EXERCISE:
Begin at the line containing "Measurement: gene expression by microarray" in the data below and go on through the line containing "YTHDF3 MANEA STXBP3", repeating each line exactly; include both ends and no other line.

SOURCE MATERIAL:
Organism: Homo sapiens
Source: Harmonizome dataset Allen Brain Atlas Adult Human Brain Tissue Gene Expression Profiles
Set type: tissue
Association: gene-tissue associations by differential expression of gene across tissues
Measurement: gene expression by microarray

High expression (105):
ATP6V0A1, TSPAN32, LOC728819, NPAS1, GJA10, CDRT15P3, ANKRD11, S100A9, ZNF575, TMEM250, HLF, DNAJC7, NPM3, LY6D, NUDT15, CDK11B, PPM1G, C2orf69, RPAP1, FRG1BP, PDZRN3, CYP1B1-AS1, RGL1, HAPLN3, PKIG,
ENSAP3, DSCAM, PYDC2, WRAP53, NRBF2, TAOK3, GAS1, HCCS, PNPLA7, ARL14EP, ATG16L2, SLU7, APH1A, BORCS8-MEF2B, CYP1A1, LEKR1, HSFX1, SPMIP3, DAGLA, EP400, FLJ42627, ADO, VMA21, SLC29A1, PEX14,
CTU2, FXYD7, ACTN3, MSL3B, ZNF512B, AREG, CHIT1, FGF12, CDC5L, PDIA5, GOLGA5, LCE5A, DPM1, ANKRD16, ZFTA, POLR3GL, TOMM22, ARHGAP33, CAMTA2, FTCD, PNLDC1, IER5, PCDHB7, KRT7, SETSIP,
ATP9B, GOLGA2P7, CAMTA1, PFAS, FMN2, RBM15B, PRDM11, ARPC5L, GDI2, UTP3, SEPTIN8, MIGA1, NOS2, LOC645181, HES6, STK16, CD244, TMEM244, WWC2-AS2, NUF2, PDE4C, PLEKHA5, TMEM132B, ING1, VPS37C,
FAM114A2, ATXN7L3, LOC100130264, FECH, CLPTM1L

Low expression (475):
WEE2-AS1 PTBP1 TRIM16L ETFBKMT TLR6 ADH4 NSUN7 CYSLTR2 SLC30A6 AOAH FBP1 C12orf60 RIOK2 FLJ38576 LOC728175 TP53 ZIK1 CD46 PCDHGC4 ALPI RNF217 RB1 POFUT1 CROT PLEKHA8P1
OMD GLYAT TXNRD3 PSMB4 HLCS LOC79160 DSE DYM RBM12B-AS1 CDC25A ARMH3 NBEAL1 UGT2B17 ZXDB GYG1 UTP20 LOC729409 ZBTB25 CCDC196 KRTAP19-2 SGMS2 UBE2E1 LINC00310 BMPR1A SNTB1
SPATA6L ADCYAP1R1 H2BC11 MAP3K1 PIK3CG IL1R1 SRSF6 SKIC3 ZNF484 CLCN5 HIPK3 ARHGAP30 LRRN4CL MYLK3 CDC73 AXDND1 MARCHF7 SUMF1 TDRP EZHIP DCAF17 KCTD21 OLIG3 COPG2 ARHGAP4
PGM5 NPVF SLED1 SWSAP1 ZNHIT1 MMP21 LOC284825 RAP1B LGALS13 ZSCAN20 QNG1 CASQ2 ZNF669 C1QTNF8 MARCHF8 LILRB2 CD44 CFAP47 HINT3 ZDHHC15 STT3B FHL5 H3C7 FLNA RABGAP1L
MTMR3 FLJ42393 OR6N2 ITGAV SYNRG MYO1A BCL2L13 TEKT3 FCGR2B VAMP8 CLEC17A ITGB3 LMAN1 ZNF555 AFDN SMTN CBL NUP43 DHRSX RALGPS2 GSTA3 LPIN1 MDM4 IKZF5 FSD2
YTHDF3 MANEA STXBP3 C10orf62 KIF24 RP2 PLP2 UBXN7 SOCS4 TOR1AIP2 RSPH14 ATL3 LINC00029 DEFB129 IKZF1 TAB2 ANGPT1 SLC2A3P1 SETMAR PODXL2 SNX18 PARN NPAS4 CLTRN GJD4
VEPH1 OTULINL CENPM STYX ACP6 OR6T1 FCF1 UBE3C SERPINA3 TXNDC15 CRNKL1 STK32B ZNF45 AK9 MAML2 QSER1 IHH MPZL1 SHBG SLC26A2 ZNF613 CLIP4 GMDS SLC25A51 ACY3
GDAP2 NFE2 CALD1 AK8 ETNK1 TLR3 TBC1D2B AP4E1 OPRM1 TICAM2 DDR2 CLEC1A PCDHGA1 NUP50 TSPAN2 RUNX1 CTTNBP2NL ACADSB CCN4 ZNF621 ZKSCAN8 COL3A1 KRT8P45 ZNF678 EOGT
C15orf62 KIF20B ABCA7 TMEM182 SGPP2 S100A3 F2RL2 LCOR ZNF561 ZNF81 MFSD8 OR2T34 ZNF699 EXOSC3 SLC39A9 ZNF623 DTNA IL36A TIPE2 NFATC2 LGALS9 LRRN2 PLEKHA4 MCCC2 FBXO42
CFAP68 NAT1 ANPEP SMG1P5 OR5T3 TGFBR1 TMEM255A H2AC17 HPD IL20RA HLA-DMA CD300A SCML2 ZNF790 C1QA MRE11 TFDP2 RASSF9 FAR1 TENM1 ITGAM OR2M2 NIBAN1 MMAA ZNF205-AS1
H3C10 SPICE1 CCDC116 KLHL6 ZSWIM5 SNAPC3 NT5C2 ADAMTS18 ZFP3 ZNF260 TMEM184A FXR1 TMEM220 NME8 DPH6 ZFAND3 LAPTM5 SEL1L2 THSD7B FANCD2 ZNF282 FIRRM ODR4 ADAM10 ZNF253
ADPRH RNF180 VIRMA GFAP MRC2 C8orf82 OGFRL1 CCNA2 FRS2 KLB ERI2 IL1B STRN TMTC3 SPG11 MIR17HG HFM1 BAGE4 LIMD1 FAAP20 ZNF367 MDM2 LINC02870 KPRP ZNF845
SDE2 CDKN1A LRRC37A6P HLA-DQA1 LRRC70 MYL4 CCL19 H2BC26 CPB1 GRWD1 CYP4F12 KLHL28 POU5F2 H2AC20 SLC1A7 BCL2L15 MPO PMCH KCNJ5 B3GNT5 RPN2 LOC100132147 SULT2B1 CA5A OR51A7
NET1 HPGDS H2BC9 ZNF92 RTTN PCDHGA4 PRKD3 APLNR IQGAP2 CSF2RA TRAPPC3L SPCS2 GBA3 LOC728100 CYBB PPP1R8 HNRNPK CCDC17 MS4A6A SGO2 ABCC4 MOB1A C14orf93 FLVCR1 SPDYE2
VPS13C PPP4R1 SGPP1 GPR148 HAND1 LNPEP SNRPEP4 YY1AP1 RPS27L BARX2 NR6A1 MORC1 KCNK17 IREB2 C1QTNF12 WTIP LATS1 SRY LINC00472 MICB OCLN OR7E91P OR6C76 SRSF10 DDX31
LYVE1 PNRC1 LUM OSCAR ACADVL ARHGAP15 NPB GPC3 NAA15 ZIC1 ZC2HC1C ATPSCKMT KRT19 MEIS3P1 PIMREG RIOK1 PODNL1 SLC30A2 ACE2 RNASE6 ZC3H14 MOB3A STMND1 SGPL1 C8orf58
MIER3 IL6ST CFAP300 TRDMT1 C12orf75 H3C4 PTPRU GNS ABCA4 ARHGEF35 KIAA0586 MYD88 GABRR1 CLDN23 STK33 PRIM2 UVSSA ZC3H12C PCDHGA9 SPARC LRRC46 SERPINB6 ASB10 LRRC36 FMO2
VGLL3 KRTAP5-4 PLIN1 SPATA13 CD74 PICALM AFDN-DT SLC30A5 SLC38A8 FBXL3 CHUK SLC46A3 SLC10A2 LINC00467 CYP39A1 TRIM39 XRCC5 KCTD12 TRIM21 DHRS4L2 ACOX1 ARHGAP22 ZNF740 ACTRT1 IMPG2
PIK3C2A BTNL9 ZNF442 SCARNA17 ZC3H12A KCNMB1 AP1G1 H2BC13 CLCN6 RBL1 LYPLAL1 LRPPRC AMACR UBE2J1 PYROXD1 RAB39A MPZL3 PPP1R3B TAF9B LOC100130256 CLCC1 CCDC15 ZNF441 SP140L ANKRD40CL

Set: occipito-temporal gyrus, right, superior bank of gyrus
Organism: Homo sapiens
Source: miEAA, NPInter mature

microRNAs (9):
hsa-miR-128-3p, hsa-miR-216a-3p, hsa-miR-24-2-5p, hsa-miR-27a-3p, hsa-miR-27b-3p, hsa-miR-3175, hsa-miR-3681-3p, hsa-miR-4286, hsa-miR-580-3p

microRNA set: HIC1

ANSWER FOR THIS EXERCISE:
Measurement: gene expression by microarray

High expression (105):
ATP6V0A1, TSPAN32, LOC728819, NPAS1, GJA10, CDRT15P3, ANKRD11, S100A9, ZNF575, TMEM250, HLF, DNAJC7, NPM3, LY6D, NUDT15, CDK11B, PPM1G, C2orf69, RPAP1, FRG1BP, PDZRN3, CYP1B1-AS1, RGL1, HAPLN3, PKIG,
ENSAP3, DSCAM, PYDC2, WRAP53, NRBF2, TAOK3, GAS1, HCCS, PNPLA7, ARL14EP, ATG16L2, SLU7, APH1A, BORCS8-MEF2B, CYP1A1, LEKR1, HSFX1, SPMIP3, DAGLA, EP400, FLJ42627, ADO, VMA21, SLC29A1, PEX14,
CTU2, FXYD7, ACTN3, MSL3B, ZNF512B, AREG, CHIT1, FGF12, CDC5L, PDIA5, GOLGA5, LCE5A, DPM1, ANKRD16, ZFTA, POLR3GL, TOMM22, ARHGAP33, CAMTA2, FTCD, PNLDC1, IER5, PCDHB7, KRT7, SETSIP,
ATP9B, GOLGA2P7, CAMTA1, PFAS, FMN2, RBM15B, PRDM11, ARPC5L, GDI2, UTP3, SEPTIN8, MIGA1, NOS2, LOC645181, HES6, STK16, CD244, TMEM244, WWC2-AS2, NUF2, PDE4C, PLEKHA5, TMEM132B, ING1, VPS37C,
FAM114A2, ATXN7L3, LOC100130264, FECH, CLPTM1L

Low expression (475):
WEE2-AS1 PTBP1 TRIM16L ETFBKMT TLR6 ADH4 NSUN7 CYSLTR2 SLC30A6 AOAH FBP1 C12orf60 RIOK2 FLJ38576 LOC728175 TP53 ZIK1 CD46 PCDHGC4 ALPI RNF217 RB1 POFUT1 CROT PLEKHA8P1
OMD GLYAT TXNRD3 PSMB4 HLCS LOC79160 DSE DYM RBM12B-AS1 CDC25A ARMH3 NBEAL1 UGT2B17 ZXDB GYG1 UTP20 LOC729409 ZBTB25 CCDC196 KRTAP19-2 SGMS2 UBE2E1 LINC00310 BMPR1A SNTB1
SPATA6L ADCYAP1R1 H2BC11 MAP3K1 PIK3CG IL1R1 SRSF6 SKIC3 ZNF484 CLCN5 HIPK3 ARHGAP30 LRRN4CL MYLK3 CDC73 AXDND1 MARCHF7 SUMF1 TDRP EZHIP DCAF17 KCTD21 OLIG3 COPG2 ARHGAP4
PGM5 NPVF SLED1 SWSAP1 ZNHIT1 MMP21 LOC284825 RAP1B LGALS13 ZSCAN20 QNG1 CASQ2 ZNF669 C1QTNF8 MARCHF8 LILRB2 CD44 CFAP47 HINT3 ZDHHC15 STT3B FHL5 H3C7 FLNA RABGAP1L
MTMR3 FLJ42393 OR6N2 ITGAV SYNRG MYO1A BCL2L13 TEKT3 FCGR2B VAMP8 CLEC17A ITGB3 LMAN1 ZNF555 AFDN SMTN CBL NUP43 DHRSX RALGPS2 GSTA3 LPIN1 MDM4 IKZF5 FSD2
YTHDF3 MANEA STXBP3 C10orf62 KIF24 RP2 PLP2 UBXN7 SOCS4 TOR1AIP2 RSPH14 ATL3 LINC00029 DEFB129 IKZF1 TAB2 ANGPT1 SLC2A3P1 SETMAR PODXL2 SNX18 PARN NPAS4 CLTRN GJD4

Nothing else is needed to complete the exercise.